Analysis of the results
The fitted value of the salary evaluates the level of linearity in the use of regression model. Based on the Regression analysis, one can observe that there were both the negative and the positive residuals which have adopted a random distribution means that there is no specific trend that can realized from the results. The linearity of the assumption is also invalidated because of the randomized distribution.

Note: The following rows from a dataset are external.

L-histidine degradation III in an organism that the file does not name
Subsystem of halo_metacycmodel_50 (Halo-GEM), a genome-scale metabolic model of an organism that the file does not name. It holds 4 reactions and 5 genes.

1. histidase (HISTIDINE-AMMONIA-LYASE-RXN), EC 4.3.1.3
   L-histidine → ammonium + urocanate  (system)
   Genes: g0497

2. urocanase (UROCANATE-HYDRATASE-RXN), EC 4.2.1.49
   urocanate + H2O → 4-imidazolone-5-propanoate  (system)
   Genes: g0496

3. imidazolone-5-propionate hydrolase;imidazole propionase;imidazolonepropionase (IMIDAZOLONEPROPIONASE-RXN), EC 3.5.2.7
   4-imidazolone-5-propanoate + H2O → N-formimino-L-glutamate  (system)
   Genes: g0494
   Evidence: PMID 16990261

4. methenyl tetrahydrofolate cyclohydrolase;methenyltetrahydrofolate cyclohydrolase;5,10-methenyltetrahydrofolate 5-hydrolase (decyclizing);5,10-methenyl-tetrahydropteroyl-[gamma-Glu] 5-hydrolase (decyclizing) (METHENYLTHFCYCLOHYDRO-RXN), EC 3.5.4.9
   5-10-METHENYL-THF-GLU-N + H2O ⇌ FORMYL-THF-GLU-N + H+  (system)
   Genes: g2507 or g3915

Genes: g0494, g0497, g0496, g2507, g3915
Generated by homology with MetaCyc database (JunGeng/Microbiota-D3), a genome-scale metabolic model of Edwardsiella tarda: subsystems with one or two reactions (part 3 of 5)

- 2-oxoglutarate + L-leucine ⇌ 4-methyl-2-oxopentanoate + L-glutamate in the system. L-leucine:2-oxoglutarate aminotransferase;leucine aminotransferase;leucine transaminase (EC 2.6.1.6, 2.6.1.42), encoded by K8O98_RS02410 or WP_005296129.1.
Subsystem: L-leucine degradation III

- 2-oxoglutarate + L-leucine ⇌ 4-methyl-2-oxopentanoate + L-glutamate in the system. L-leucine:2-oxoglutarate aminotransferase;leucine aminotransferase;leucine transaminase (EC 2.6.1.6, 2.6.1.42), encoded by K8O98_RS02410 or WP_005296129.1.
Subsystem: L-leucine degradation IV (Stickland reaction)

- 2-oxoglutarate + L-isoleucine ⇌ (S)-3-methyl-2-oxopentanoate + L-glutamate in the system. branched-chain-amino-acid aminotransferase;isoleucine transaminase;L-isoleucine:2-oxoglutarate aminotransferase (EC 2.6.1.42), encoded by K8O98_RS02410.
Subsystem: L-isoleucine biosynthesis V

- 2-oxoglutarate + L-isoleucine ⇌ (S)-3-methyl-2-oxopentanoate + L-glutamate in the system. branched-chain-amino-acid aminotransferase;isoleucine transaminase;L-isoleucine:2-oxoglutarate aminotransferase (EC 2.6.1.42), encoded by K8O98_RS02410.
- (S)-3-methyl-2-oxopentanoate + CoA + NAD+ ⇌ 2-methylbutanoyl-CoA + CO2 + NADH in the system. 2-keto-3-methyl-valerate dehydrogenase;3-methyl-2-oxopentanoate dehydrogenase (EC 1.2.1.25), encoded by WP_005293000.1.
Subsystem: L-isoleucine degradation I

- 2-oxoglutarate + L-isoleucine ⇌ (S)-3-methyl-2-oxopentanoate + L-glutamate in the system. branched-chain-amino-acid aminotransferase;isoleucine transaminase;L-isoleucine:2-oxoglutarate aminotransferase (EC 2.6.1.42), encoded by K8O98_RS02410.
Subsystem: L-isoleucine degradation II

- UMP + H2O → phosphate + uridine in the system. UMP phosphatase (EC 3.1.3.5), encoded by WP_005281979.1.
Subsystem: tunicamycin biosynthesis

- glycolaldehyde + NADPH + H+ → ethylene glycol + NADP+ in the system. glycolaldehyde reductase (EC 1.1.1.2), encoded by WP_005284603.1.
Subsystem: ethylene glycol biosynthesis (engineered)

- nitrilotriacetate + FMNH2 + oxygen → iminodiacetate + FMN + glyoxylate + H2O in the system. nitrilotriacetate monooxygenase (EC 1.14.14.10), encoded by WP_005286796.1. PMID 1735711, 8892809, 9023192.
Subsystem: nitrilotriacetate degradation

- ATP + L-aspartate → ADP + L-aspartyl-4-phosphate in the system. aspartate kinase;aspartokinase (EC 2.7.2.4), encoded by WP_005282412.1 or WP_005290907.1 or lysC.
- L-aspartate 4-semialdehyde + NADP+ + phosphate ⇌ L-aspartyl-4-phosphate + NADPH + H+ in the system. aspartate semialdehyde dehydrogenase;aspartate-beta-semialdehyde dehydrogenase;aspartate-semialdehyde dehydrogenase (EC 1.2.1.11), encoded by asd or K8O98_RS13550.
Subsystem: 3-dehydroquinate biosynthesis II (archaea)

- ATP + L-aspartate → ADP + L-aspartyl-4-phosphate in the system. aspartate kinase;aspartokinase (EC 2.7.2.4), encoded by WP_005282412.1 or WP_005290907.1 or lysC.
- L-aspartate 4-semialdehyde + NADP+ + phosphate ⇌ L-aspartyl-4-phosphate + NADPH + H+ in the system. aspartate semialdehyde dehydrogenase;aspartate-beta-semialdehyde dehydrogenase;aspartate-semialdehyde dehydrogenase (EC 1.2.1.11), encoded by asd or K8O98_RS13550.
Subsystem: L-methionine biosynthesis IV (archaea)

- ATP + L-aspartate → ADP + L-aspartyl-4-phosphate in the system. aspartate kinase;aspartokinase (EC 2.7.2.4), encoded by WP_005282412.1 or WP_005290907.1 or lysC.
- L-aspartate 4-semialdehyde + NADP+ + phosphate ⇌ L-aspartyl-4-phosphate + NADPH + H+ in the system. aspartate semialdehyde dehydrogenase;aspartate-beta-semialdehyde dehydrogenase;aspartate-semialdehyde dehydrogenase (EC 1.2.1.11), encoded by asd or K8O98_RS13550.
Subsystem: ectoine biosynthesis
- sn-glycero-3-phosphocholine [cytoplasm] => sn-glycero-3-phosphocholine [extracellular]. glycero-3-phosphocholine transport, encoded by GIT1 [YCR098C].
- sn-glycero-3-phosphocholine [extracellular] => sn-glycero-3-phosphocholine [cytoplasm]. glycero-3-phosphocholine transport, encoded by GIT1 [YCR098C].
- sn-glycero-3-phosphocholine [cytoplasm] => sn-glycero-3-phosphocholine [cell envelope]. sn-glycero-3-phosphocholine transport, cell envelope-cytoplasm, encoded by GIT1 [YCR098C].
- sn-glycero-3-phosphocholine [cell envelope] => sn-glycero-3-phosphocholine [cytoplasm]. sn-glycero-3-phosphocholine transport, cell envelope-cytoplasm, encoded by GIT1 [YCR098C].
- lauroyl-CoA [cytoplasm] <=> lauroyl-CoA [lipid particle]. lauroyl-CoA transport, cytoplasm-lipid particle, no gene assigned.
- myristoyl-CoA [cytoplasm] <=> myristoyl-CoA [lipid particle]. myristoyl-CoA transport, cytoplasm-lipid particle, no gene assigned.
- palmitoyl-CoA [cytoplasm] <=> palmitoyl-CoA [lipid particle]. palmitoyl-CoA transport, cytoplasm-lipid particle, no gene assigned.
- palmitoleoyl-CoA(4-) [cytoplasm] <=> palmitoleoyl-CoA(4-) [lipid particle]. palmitoleoyl-CoA transport, cytoplasm-lipid particle, no gene assigned.
- stearoyl-CoA [cytoplasm] <=> stearoyl-CoA [lipid particle]. stearoyl-CoA transport, cytoplasm-lipid particle, no gene assigned.
- oleoyl-CoA [cytoplasm] <=> oleoyl-CoA [lipid particle]. oleoyl-CoA transport, cytoplasm-lipid particle, no gene assigned.
- glycerol 3-phosphate [cytoplasm] <=> glycerol 3-phosphate [lipid particle]. glycerol 3-phosphate transport, cytoplasm-lipid particle, no gene assigned.
- NADPH [cytoplasm] <=> NADPH [lipid particle]. NADPH transport, cytoplasm-lipid particle, no gene assigned.
- ATP [cytoplasm] <=> ATP [lipid particle]. ATP transport, cytoplasm-lipid particle, no gene assigned.
- AMP [cytoplasm] <=> AMP [lipid particle]. AMP transport, cytoplasm-lipid particle, no gene assigned.
- diphosphate [cytoplasm] <=> diphosphate [lipid particle]. diphosphate transport, cytoplasm-lipid particle, no gene assigned.
- H2O [cytoplasm] <=> H2O [lipid particle]. H2O transport, cytoplasm-lipid particle, no gene assigned.
- glycerol [lipid particle] <=> glycerol [cytoplasm]. glycerol transport, lipid particle-cytoplasm, no gene assigned.
- glycerol [cytoplasm] => glycerol [extracellular]. glycerol transport via channel, encoded by AQY3 [YFL054C].
- H+ [extracellular] + glycerol [extracellular] => H+ [cytoplasm] + glycerol [cytoplasm]. glycerol transport, encoded by STL1 [YDR536W].
- glycerol [cytoplasm] => glycerol [extracellular]. glycerol transport via channel, encoded by FPS1 [YLL043W].
- H+ [extracellular] + glycerol [extracellular] => H+ [cytoplasm] + glycerol [cytoplasm]. glycerol transport, encoded by GUP1 [YGL084C].
- H+ [extracellular] + glycerol [extracellular] => H+ [cytoplasm] + glycerol [cytoplasm]. glycerol transport, encoded by GUP2 [YPL189W].
- docosanoyl-CoA [lipid particle] <=> docosanoyl-CoA [cytoplasm]. docosanoyl-CoA transport, lipid particle-cytoplasm, no gene assigned.
- H2O [cytoplasm] + ATP [cytoplasm] + docosanoyl-CoA [cytoplasm] => H+ [cytoplasm] + phosphate [cytoplasm] + ADP [cytoplasm] + docosanoyl-CoA [peroxisome]. fatty acyl-CoA transport via ABC system (C22:0), encoded by PXA2 [YKL188C] and PXA1 [YPL147W].
- docosanoyl-CoA [cytoplasm] <=> docosanoyl-CoA [endoplasmic reticulum membrane]. docosanoyl-CoA transport, cytoplasm-ER membrane, no gene assigned.
- docosanoyl-CoA [cell envelope] <=> docosanoyl-CoA [cytoplasm]. docosanoyl-CoA transport, cell envelope-cytoplasm, no gene assigned.
- tetracosanoyl-CoA [lipid particle] <=> tetracosanoyl-CoA [cytoplasm]. tetracosanoyl-CoA transport, lipid particle-cytoplasm, no gene assigned.
- tetracosanoyl-CoA [cytoplasm] <=> tetracosanoyl-CoA [endoplasmic reticulum]. tetracosanoyl-CoA transport, no gene assigned.
- H2O [cytoplasm] + ATP [cytoplasm] + tetracosanoyl-CoA [cytoplasm] => H+ [cytoplasm] + phosphate [cytoplasm] + ADP [cytoplasm] + tetracosanoyl-CoA [peroxisome]. fatty acyl-CoA transport via ABC system (C24:0), encoded by PXA2 [YKL188C] and PXA1 [YPL147W].
- tetracosanoyl-CoA [cytoplasm] <=> tetracosanoyl-CoA [endoplasmic reticulum membrane]. tetracosanoyl-CoA transport, cytoplasm-ER membrane, no gene assigned.
- tetracosanoyl-CoA [cell envelope] <=> tetracosanoyl-CoA [cytoplasm]. tetracosanoyl-CoA transport, cell envelope-cytoplasm, no gene assigned.
- hexacosanoyl-CoA [lipid particle] <=> hexacosanoyl-CoA [cytoplasm]. hexacosanoyl-CoA transport, lipid particle-cytoplasm, no gene assigned.
- hexacosanoyl-CoA [cytoplasm] <=> hexacosanoyl-CoA [endoplasmic reticulum]. hexacosanoyl-CoA transport, no gene assigned.
- H2O [cytoplasm] + ATP [cytoplasm] + hexacosanoyl-CoA [cytoplasm] => H+ [cytoplasm] + phosphate [cytoplasm] + ADP [cytoplasm] + hexacosanoyl-CoA [peroxisome]. fatty acyl-CoA transport via ABC system (C26:0), encoded by PXA2 [YKL188C] and PXA1 [YPL147W].
Pathway: Biosynthesis of various siderophores - Arthrobacter sp. 'calajunan' LS16
KEGG pathway arl00975
Organism: Arthrobacter sp. 'calajunan' LS16 (Prokaryotes > Bacteria > Actinomycetota > Arthrobacter)
Only part of this genome's gene assignments is listed here.
Class: Metabolism > Biosynthesis of other secondary metabolites

[Reactions]
* Links L-2,4-Diaminobutanoate and 1,3-Diaminopropane. L-2,4-Diaminobutanoate <=> 1,3-Diaminopropane + CO2 (R07650, EC 4.1.1.86). Catalysed by L-2,4-diaminobutyrate decarboxylase: AFL94_04425.
* Cadaverine + FADH2 + Oxygen <=> N-Hydroxycadaverine + FAD + H2O (R13598, EC 1.14.13.-). Catalysed by putrescine/cadaverine/1,3-diaminopropane N-hydroxylase: AFL94_04420.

The placement of the variance with the line of best fit is also suggestive of the fact that there is no relation between the various variables. The salary prediction was conducted by determining the BA, EXP, OPS+ and SB of the various players. The square of the regression is 58.1 % which is not too high. Thus, the regression exhibited in table 3 was not a good fit which is supported by the F test available in table 3 which indicates a p value of p=0.663269˃0.05. Based on the coefficient table, there was no statistically significant model prediction that was significant in the determination of future salaries of the players based on the coefficients table since the p-values were all greater than 0.05 significance level. However, the OPS and BA could provide a closer proximity towards the determination since they are closest among all then
Conclusion
Based on the above research on the application of the models in salary prediction, OPS+, EXP, BA and SB never violated any assumptions in the application of the linear regression. However, no particular model proved to be statistically significant in predicting the future salary hence no model was fit enough in the prediction unless the OPS. These observations highly suggestive of the fact that all the independent variables are adversely affected by the inclusion of other independent variables in the prediction of salaries.
Reference
References
About Battling Average. (n.d.). 500(FUMBLE!) - Sporting Charts. Retrieved from https://www.sportingcharts.com/dictionary/mlb/batting-average-avg.aspx
About OPS. (n.d.). On-base Plus Slugging (OPS). Retrieved from http://m.mlb.com/glossary/standard-stats/on-base-plus-slugging
Baseball Encyclopedia of MLB Players. (n.d.). Retrieved September 10, 2017, from https://www.baseball-reference.com/players/
Houser, A. (2010). Which Baseball Statistic Is the Most Important When Determining Team Success? The Park Place Economy, 13(1). Retrieved from https://core.ac.uk/download/pdf/59223173.pdf
Papps, K. L. (2010). Productivity Under Large Pay Increases:Evidence from Professional Baseball. University of Oxford and IZA, 5133. Retrieved from http://ftp.iza.org/dp5133.pdf
Stankiewicz, Katie (2009) “Length of Contracts and the Effect on the Performance of MLB Payers,” The Park Place Economist: Vol. 1.